(TASK REQUIREMENTS): Your reply should be the full listing, copied exactly.

(DATASET EXCERPTS):
phaeogem Pylaiella littoralis: flavonoid di-C-glucosylation
Organism: Pylaiella littoralis
4 reactions and 6 genes.

- 4-coumarate + CoA + ATP => (E)-4-coumaroyl-CoA + AMP + diphosphate in the cytosol. 4-Coumarate:CoA ligase (AMP-forming), encoded by P_littoralis_Contig235_80_2.
- 3 H+ + 3 malonyl-CoA + (E)-4-coumaroyl-CoA => naringenin chalcone + 3 CO2 + 4 CoA in the cytosol. rxn01178, encoded by (P_littoralis_Contig1115_1_2) or (P_littoralis_Contig24_35_2) or (P_littoralis_Contig24_35_2 and P_littoralis_Contig1115_1_2).
- naringenin chalcone => (2S)-naringenin in the cytosol. Naringenin chalcone isomerase, encoded by (P_littoralis_Contig101_4_2) or (P_littoralis_Contig593_5_1) or (P_littoralis_Contig28_144_2).
- dihydro-4-coumaroyl-CoA + 3 malonyl-CoA + 3 H+ => phloretin + 4 CoA + 3 CO2 in the cytosol. RXN-11468, encoded by (P_littoralis_Contig24_35_2) or (P_littoralis_Contig1115_1_2) or (P_littoralis_Contig24_35_2 and P_littoralis_Contig1115_1_2).

Genes: P_littoralis_Contig235_80_2, P_littoralis_Contig101_4_2, P_littoralis_Contig593_5_1, P_littoralis_Contig28_144_2, P_littoralis_Contig1115_1_2, P_littoralis_Contig24_35_2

(RESPONSE AREA):
phaeogem Pylaiella littoralis: flavonoid di-C-glucosylation
Organism: Pylaiella littoralis
4 reactions and 6 genes.

- 4-coumarate + CoA + ATP => (E)-4-coumaroyl-CoA + AMP + diphosphate in the cytosol. 4-Coumarate:CoA ligase (AMP-forming), encoded by P_littoralis_Contig235_80_2.
- 3 H+ + 3 malonyl-CoA + (E)-4-coumaroyl-CoA => naringenin chalcone + 3 CO2 + 4 CoA in the cytosol. rxn01178, encoded by (P_littoralis_Contig1115_1_2) or (P_littoralis_Contig24_35_2) or (P_littoralis_Contig24_35_2 and P_littoralis_Contig1115_1_2).
- naringenin chalcone => (2S)-naringenin in the cytosol. Naringenin chalcone isomerase, encoded by (P_littoralis_Contig101_4_2) or (P_littoralis_Contig593_5_1) or (P_littoralis_Contig28_144_2).
- dihydro-4-coumaroyl-CoA + 3 malonyl-CoA + 3 H+ => phloretin + 4 CoA + 3 CO2 in the cytosol. RXN-11468, encoded by (P_littoralis_Contig24_35_2) or (P_littoralis_Contig1115_1_2) or (P_littoralis_Contig24_35_2 and P_littoralis_Contig1115_1_2).

Genes: P_littoralis_Contig235_80_2, P_littoralis_Contig101_4_2, P_littoralis_Contig593_5_1, P_littoralis_Contig28_144_2, P_littoralis_Contig1115_1_2, P_littoralis_Contig24_35_2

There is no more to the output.